Do Me a Personal Favor: Please Pre-Order *Build, Baby, Build* Now
My new non-fiction graphic novel on housing regulation releases May 1, and the sooner you order, the more you help me.
I started writing Build, Baby, Build: The Science and Ethics of Housing Regulation, in the early weeks of Covid. Now, with the kind cooperation of the Cato Institute, my second non-fiction graphic novel releases on May 1, 2024. That’s less than six weeks away.
Please forgive my laughable arrogance, but I assure you that BBB is the most fascinating book on housing regulation ever written. In fact, I assure you that there will never be a more fascinating book on housing regulation!
While objective self-interest impels you to buy the book as soon as it releases, it would be a huge favor to me if you would take the extra step of pre-ordering right away from Amazon, Barnes and Noble, Bookshop, Apple Books, or anywhere else. Why? Because all pre-orders count as “first-week sales” for national best-seller lists — and I’m aiming high.
The paperback version is $25.95, though of course if the vendor cuts the price between now and May 1, you standardly get the lower price.
The e-book version of BBB, meanwhile, is a token $10.95 on Kindle, $10.99 on Barnes and Noble e-Book, and $12.99 on Apple.
If you feel grateful that all Bet On It writing is 100% free, pre-ordering BBB is the best way I know to show your gratitude. Worried that family members (kids included) will fight over access to the book? Afraid that your friends won’t buy the book on their own? Buying spare copies is the perfect fix for these otherwise agonizing woes.
“Why a graphic novel?” If you’re already a fan of the genre, you already know the answer: This is an awesome format.

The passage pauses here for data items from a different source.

## Further reactions
3-Methyl-2-oxobutanoic acid <=> L-Valine. L-Valine + 2-Oxoglutarate <=> 3-Methyl-2-oxobutanoic acid + L-Glutamate (R01214, EC 2.6.1.42). Catalysed by branched-chain amino acid aminotransferase: bcat1 (121697775), bcat2 (121706107).
(S)-3-Methyl-2-oxopentanoic acid <=> L-Isoleucine. L-Isoleucine + 2-Oxoglutarate <=> (S)-3-Methyl-2-oxopentanoic acid + L-Glutamate (R02199, EC 2.6.1.42). Catalysed by branched-chain amino acid aminotransferase: bcat1, bcat2.
L-Homocysteine => L-Methionine. 5-Methyltetrahydrofolate + L-Homocysteine <=> Tetrahydrofolate + L-Methionine (R00946, EC 2.1.1.13). Catalysed by 5-methyltetrahydrofolate--homocysteine methyltransferase: mtr (121699987).
L-Glutamate => N-Acetyl-L-glutamate. Acetyl-CoA + L-Glutamate <=> CoA + N-Acetyl-L-glutamate (R00259, EC 2.3.1.1). Catalysed by N-acetylglutamate synthase: nags (121706264).
L-Threonine => 2-Oxobutanoate. L-Threonine <=> 2-Oxobutanoate + Ammonia (R00996, EC 4.3.1.19). Catalysed by threonine dehydratase: 121685480; L-serine/L-threonine ammonia-lyase: 121690463, sdsl (121693196).
L-Methionine => S-Adenosyl-L-methionine. Orthophosphate + Diphosphate + S-Adenosyl-L-methionine <=> ATP + L-Methionine + H2O (R00177, EC 2.5.1.6). Catalysed by S-adenosylmethionine synthetase: mat2al (121679996), mat1a (121685875), mat2aa (121690403), 121699876, mat2b (121710104), mat2ab (121715262).
N-Acetylornithine => L-Ornithine. N-Acetylornithine + H2O <=> Acetate + L-Ornithine (R00669, EC 3.5.1.14). Catalysed by aminoacylase: 121706506.
D-Fructose 6-phosphate <=> D-Fructose 1,6-bisphosphate. ATP + D-Fructose 6-phosphate <=> ADP + D-Fructose 1,6-bisphosphate (R00756, EC 2.7.1.11). Catalysed by 6-phosphofructokinase 1: pfkpa (121688154), 121692948, pfklb (121698073), pfkla (121703994), pfkma (121713375).
D-Fructose 1,6-bisphosphate <=> D-Glyceraldehyde 3-phosphate. D-Fructose 1,6-bisphosphate <=> Glycerone phosphate + D-Glyceraldehyde 3-phosphate (R01068, EC 4.1.2.13). Catalysed by fructose-bisphosphate aldolase, class I: aldoca (121684620), aldob (121695041), aldoaa (121699560), aldoab (121705528).
Phenylpyruvate => L-Phenylalanine. L-Phenylalanine + 2-Oxoglutarate <=> Phenylpyruvate + L-Glutamate (R00694, EC 2.6.1.1). Catalysed by aspartate aminotransferase, cytoplasmic: got1 (121685647), got1l1 (121716028); aspartate aminotransferase, mitochondrial: got2b (121694138), got2a (121724290).
3-(4-Hydroxyphenyl)pyruvate => L-Tyrosine. L-Tyrosine + 2-Oxoglutarate <=> 3-(4-Hydroxyphenyl)pyruvate + L-Glutamate (R00734, EC 2.6.1.1). Catalysed by aspartate aminotransferase, cytoplasmic: got1, got1l1; aspartate aminotransferase, mitochondrial: got2b, got2a.
D-Ribose 5-phosphate => 5-Phospho-alpha-D-ribose 1-diphosphate. ATP + D-Ribose 5-phosphate <=> AMP + 5-Phospho-alpha-D-ribose 1-diphosphate (R01049, EC 2.7.6.1). Catalysed by ribose-phosphate pyrophosphokinase: 121694819, 121697229, prps1a (121708791).
Pyruvate => Oxaloacetate. ATP + Pyruvate + HCO3- <=> ADP + Orthophosphate + Oxaloacetate (R00344, EC 6.4.1.1). Catalysed by pyruvate carboxylase: pcxb (121690207).
L-Aspartate <=> Oxaloacetate. L-Aspartate + 2-Oxoglutarate <=> Oxaloacetate + L-Glutamate (R00355, EC 2.6.1.1). Catalysed by aspartate aminotransferase, cytoplasmic: got1, got1l1; aspartate aminotransferase, mitochondrial: got2b, got2a.
L-Aspartate => L-Asparagine. ATP + L-Aspartate + L-Glutamine + H2O <=> AMP + Diphosphate + L-Asparagine + L-Glutamate (R00578, EC 6.3.5.4). Catalysed by asparagine synthase (glutamine-hydrolysing): asns (121695696).
L-Glutamate => L-Glutamine. ATP + L-Glutamate + Ammonia <=> ADP + Orthophosphate + L-Glutamine (R00253, EC 6.3.1.2). Catalysed by glutamine synthetase: 121680634, glulb (121724917).
L-Threonine <=> Glycine. L-Threonine <=> Glycine + Acetaldehyde (R00751, EC 4.1.2.48). Catalysed by threonine aldolase: tha1 (121700596).
Glycine <=> L-Serine. 5,10-Methylenetetrahydrofolate + Glycine + H2O <=> Tetrahydrofolate + L-Serine (R00945, EC 2.1.2.1). Catalysed by glycine hydroxymethyltransferase: shmt1 (121704614), shmt2 (121706822).
L-Serine => Pyruvate. L-Serine <=> Pyruvate + Ammonia (R00220, EC 4.3.1.17, 4.3.1.19). Catalysed by threonine dehydratase: 121685480; L-serine/L-threonine ammonia-lyase: 121690463, sdsl.
2-Oxoglutarate <=> L-Glutamate. L-Alanine + 2-Oxoglutarate <=> Pyruvate + L-Glutamate (R00258, EC 2.6.1.2). Catalysed by alanine transaminase: gpt (121678470), gpt2 (121681146), si:ch211-217a12.1 (121688486), 121713701, 121724814.
(S)-1-Pyrroline-5-carboxylate => L-Proline. L-Proline + NAD+ <=> (S)-1-Pyrroline-5-carboxylate + NADH + H+ (R01248, EC 1.5.1.2). Catalysed by pyrroline-5-carboxylate reductase: pycr1a.
L-Phenylalanine => L-Tyrosine. Tetrahydrobiopterin + L-Phenylalanine + Oxygen <=> Dihydrobiopterin + L-Tyrosine + H2O (R01795, EC 1.14.16.1). Catalysed by phenylalanine-4-hydroxylase: pah (121697521).
L-Leucine <=> 4-Methyl-2-oxopentanoate. L-Leucine + 2-Oxoglutarate <=> 4-Methyl-2-oxopentanoate + L-Glutamate (R01090, EC 2.6.1.42). Catalysed by branched-chain amino acid aminotransferase: bcat1, bcat2.
NT5002 (franciscozorrilla/melanie_screen_GEMs): Glycolysis / Gluconeogenesis
Organism: an organism or community that the file does not name
19 reactions and 28 genes.
The model file names no subsystems; reactions are grouped by the subsystem or pathway that their identifiers have in BiGG, VMH, KEGG or MetaCyc.

1. Alcohol dehydrogenase (ethanol, NADP), EC 1.1.1.1, 1.1.1.184, 1.1.1.2
   Ethanol + NADP+ <=> Acetaldehyde + H+ + NADPH  (cytosol)
   Genes: NZ_CP072255_1_2462

2. Enolase, EC 4.2.1.11
   D-Glycerate 2-phosphate <=> H2O + Phosphoenolpyruvate  (cytosol)
   Genes: NZ_CP072255_1_627

3. Pyruvate kinase, EC 2.7.1.40
   ADP + H+ + Phosphoenolpyruvate => ATP + Pyruvate  (cytosol)
   Genes: NZ_CP072255_1_3332 or NZ_CP072255_1_3732

4. Pyruvate dehydrogenase, EC 2.3.1.12
   CoA + NAD+ + Pyruvate => Acetyl-CoA + CO2 + NADH  (cytosol)
   Genes: NZ_CP072255_1_1272 or NZ_CP072255_1_2632 or NZ_CP072255_1_3559

5. Glycine-cleavage complex, EC 1.8.1.4
   NAD+ + Dihydrolipolprotein => H+ + NADH + Lipoylprotein  (cytosol)
   Genes: NZ_CP072255_1_2632 or NZ_CP072255_1_3559

6. Hexokinase (D-glucose:ATP), EC 2.7.1.2
   ATP + D-Glucose => ADP + D-Glucose 6-phosphate + H+  (cytosol)
   Genes: NZ_CP072255_1_2810 or NZ_CP072255_1_2996

7. Glucose-6-phosphate isomerase, EC 5.3.1.9
   D-Glucose 6-phosphate <=> D-Fructose 6-phosphate  (cytosol)
   Genes: NZ_CP072255_1_2693

8. Fructose 6-phosphate aldolase, EC 4.1.2
   D-Fructose 6-phosphate <=> Dihydroxyacetone + Glyceraldehyde 3-phosphate  (cytosol)

9. Fructose-bisphosphate aldolase, EC 4.1.2.13
   D-Fructose 1,6-bisphosphate <=> Dihydroxyacetone phosphate + Glyceraldehyde 3-phosphate  (cytosol)
   Genes: NZ_CP072255_1_433 or NZ_CP072255_1_640

10. Triose-phosphate isomerase, EC 5.3.1.1
   Dihydroxyacetone phosphate <=> Glyceraldehyde 3-phosphate  (cytosol)
   Genes: NZ_CP072255_1_2825 or NZ_CP072255_1_513

11. Glyceraldehyde-3-phosphate dehydrogenase, EC 1.2.1.59
   Glyceraldehyde 3-phosphate + NAD+ + Phosphate <=> 3-Phospho-D-glyceroyl phosphate + H+ + NADH  (cytosol)
   Genes: NZ_CP072255_1_293

12. Phosphoglycerate kinase, EC 2.7.2.3
   3-Phospho-D-glycerate + ATP <=> 3-Phospho-D-glyceroyl phosphate + ADP  (cytosol)
   Genes: NZ_CP072255_1_513

13. Phosphofructokinase, EC 2.7.1.11
   ATP + D-Fructose 6-phosphate => ADP + D-Fructose 1,6-bisphosphate + H+  (cytosol)
   Genes: NZ_CP072255_1_2663 or NZ_CP072255_1_3730

14. Fructose-bisphosphatase, EC 3.1.3.11
   D-Fructose 1,6-bisphosphate + H2O => D-Fructose 6-phosphate + Phosphate  (cytosol)
   Genes: NZ_CP072255_1_943

15. Phosphofructokinase (ppi-dependent, EC 2.7.1.90
   D-Fructose 6-phosphate + Diphosphate => D-Fructose 1,6-bisphosphate + H+ + Phosphate  (cytosol)
   Genes: NZ_CP072255_1_709

16. Phosphoglycerate mutase, EC 5.4.2.12
   D-Glycerate 2-phosphate <=> 3-Phospho-D-glycerate  (cytosol)
   Genes: NZ_CP072255_1_1888 or NZ_CP072255_1_2398 or NZ_CP072255_1_3204 or NZ_CP072255_1_4042 or NZ_CP072255_1_432

17. Glycogen phosphorylase
   Glycogen + Phosphate => D-Glucose 1-phosphate  (cytosol)
   Genes: NZ_CP072255_1_1891 or NZ_CP072255_1_303

18. Glucose-1-phosphate adenylyltransferase, EC 2.7.7.27
   ATP + D-Glucose 1-phosphate + H+ => ADPglucose + Diphosphate  (cytosol)

19. Glycogen synthase (ADPGlc), EC 2.4.1.21
   ADPglucose => ADP + Glycogen + H+  (cytosol)
   Genes: NZ_CP072255_1_1868 or NZ_CP072255_1_307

But if you’re not yet a fan, here are my top reasons:
Social scientists have amassed a pile of compelling evidence on the massive benefits of housing deregulation. Unfortunately, this compelling evidence bores almost everyone to tears. A graphic novel doesn’t just bring this evidence to life; it makes it larger than life. As a result, I win more readers, and more time per reader.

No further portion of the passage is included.